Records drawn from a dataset
■ ■ ■ ■ ■ ■ ■

Possible Homo sapiens genes, matched automatically to the figure's text: ABAT, GAD1, GAD2, GLUD1, UGDH, H6PD, CRYL1, ALDH5A1

Caption: Metabolic pathway of GABA production from the TCA cycle. TCA tricarboxylic acid cycle, GDH glutamate dehydrogenase, GAD glutamate decarboxylase, GABA γ-aminobutyric acid, GABA-AT γ-aminobutyric acid aminotransferase, SSADH succinic semialdehyde dehydrogenase
Paper: Recent advances in the biosynthesis and industrial biotechnology of Gamma-amino butyric acid. Ripon Baroi Milon, et al. Bioresour Bioprocess. 2024 Dec;11(1):32. PMC10992975, F2
Pathway figure: Recent advances in the biosynthesis and industrial biotechnology of Gamma-amino butyric acid
Sabinene hydrate biosynthesis in Salvia officinalis (Sage)

Class: Terpene metabolism

Member: (+)-sabinene synthase, chloroplastic, UniProt O81193, EC 4.2.3.110
  (2E)-geranyl diphosphate = (1R,5R)-sabinene + diphosphate [RHEA:32547] PMID:9614092
  Cofactors: Mg(2+)
  Location: Plastid, chloroplast
   dihydrolipoyl dehydrogenase (EC 1.2.4.2 2.3.1.61 1.8.1.4): Azotobacter vinelandii P18925, sucA (P20707), sucB (P20708)
   dihydrolipoyl dehydrogenase (EC 1.2.4.1 2.3.1.12 1.8.1.4): Bos taurus DLD (F1N206); Corynebacterium glutamicum; Enterococcus faecalis lpdA (Q835M1), aceF (Q835M2), pdhB (Q835M3), pdhA (Q835M4); Escherichia coli aceF (P06959), lpdA (P0A9P0), aceE (P0AFG8); Homo sapiens; Lactococcus lactis subsp. lactis; Mycobacterium tuberculosis lpdC (P9WHH9), dlaT (P9WIS7), aceE (P9WIS9); Solanum tuberosum; Sus scrofa DLD (P09623), PDHA1 (P29804)
   pyruvate dehydrogenase (acetyl-transferring) (EC 1.2.4.1): Escherichia coli aceE (P0AFG8); Homo sapiens PDHA1 (P08559), PDHB (P11177); Mycobacterium bovis; Mycobacterium smegmatis; Mycobacterium tuberculosis; Pisum sativum P52902, P52904; Scheffersomyces stipitis; Solanum tuberosum P52903, P81419
   dihydrolipoyllysine-residue (2-methylpropanoyl)transferase (EC 1.2.4.4 2.3.1.168): Bos taurus BCKDHA (P11178), DBT (P11181), BCKDHB (P21839); Oryctolagus cuniculus
   dihydrolipoyl dehydrogenase (EC 1.2.4.4 2.3.1.168 1.8.1.4): Homo sapiens; Rattus norvegicus Bckdha (P11960), Bckdhb (P35738), Dld (Q6P6R2), Dbt (Q99PU6)
   inhibitors (-): 3-Methyl-2-oxopentanoate; Thiamine 2-thiazolone diphosphate; Thiamine 2-thiothiazolone diphosphate; alpha-Ketovaline
   cofactors: Ca2+; Mg2+; Thiamine diphosphate
555. D-Glyceraldehyde 3-phosphate + Pyruvate <-> CO2 + 1-Deoxy-D-xylulose 5-phosphate
   1-deoxy-D-xylulose-5-phosphate synthase (EC 2.2.1.7): Escherichia coli dxs (P77488)
   inhibitors (-): 3-Fluoropyruvate; D-Glyceraldehyde; Methylacetylphosphonate
   cofactors: Thiamine diphosphate
556. Pyruvate + 4-Hydroxybenzoate <-> Chorismate
   chorismate lyase (EC 4.1.3.40): Escherichia coli ubiC (P26602)
   inhibitors (-): 3-(Carboxymethylaminomethyl)-4-hydroxybenzoate; 4-Hydroxybenzaldehyde; Vanillate
557. (S)-2,3-Epoxysqualene <-> Lanosterol
   lanosterol synthase (EC 5.4.99.7): Bos taurus LSS (P84466); Mus musculus Lss (Q8BLN5); Rattus norvegicus Lss (P48450); Saccharomyces cerevisiae ERG7 (P38604)
   inhibitors (-): 2-Aza-2,3-dihydrosqualene; 2-Aza-2,3-dihydrosqualene N-oxide; Bis-N,N-diethylazasqualane; N,N,N-Bis-diethylmethylsqualane; N,N,N-Bis-diethylmethylsqualene; N,N,N-Trimethylazasqualene; N,N-Diethylazasqualane; N,N-Diethylazasqualane N-bis-oxide; N,N-Diethylazasqualane N-oxide; N,N-Diethylazasqualene; N,N-Diethylazasqualene N-bis-oxide; N,N-Diethylazasqualene N-oxide; N,N-Diethyldodecylamine; N,N-Diethyldodecylamine oxide; N,N-Dimethyl-N-(4-methylenebenzophenonyl)amine; N,N-Dimethylazasqualane; N,N-Dimethylazasqualane N-oxide; N,N-Dimethylazasqualene; N,N-Dimethylazasqualene N-oxide; N-(2-Methylenebenzophenonyl)pyridinium bromide; N-(3-Methylenebenzophenonyl)pyridinium bromide; N-(4-Methylenebenzophenonyl)pyridinium bromide; N-methyloxaziridine; Ro48-8071; Squalene N-methylamide; Squalene N-methylimine; Squalene aminalic hydroperoxide; Squalenoid vinyl ether; bis-N,N-Diethylazasqualene; bis-N,N-Diethylazasqualene N-oxide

■ ■ ■ ■ ■ ■ ■

WHAT NEEDS TO BE DONE:
Only the lines above from the line with "Class: Terpene metabolism" to the line with "dihydrolipoyl dehydrogenase (EC 1.2.4.2", those two lines included, should be reproduced exactly.

THE COMPLETED TASK:
Class: Terpene metabolism

Member: (+)-sabinene synthase, chloroplastic, UniProt O81193, EC 4.2.3.110
  (2E)-geranyl diphosphate = (1R,5R)-sabinene + diphosphate [RHEA:32547] PMID:9614092
  Cofactors: Mg(2+)
  Location: Plastid, chloroplast
   dihydrolipoyl dehydrogenase (EC 1.2.4.2 2.3.1.61 1.8.1.4): Azotobacter vinelandii P18925, sucA (P20707), sucB (P20708)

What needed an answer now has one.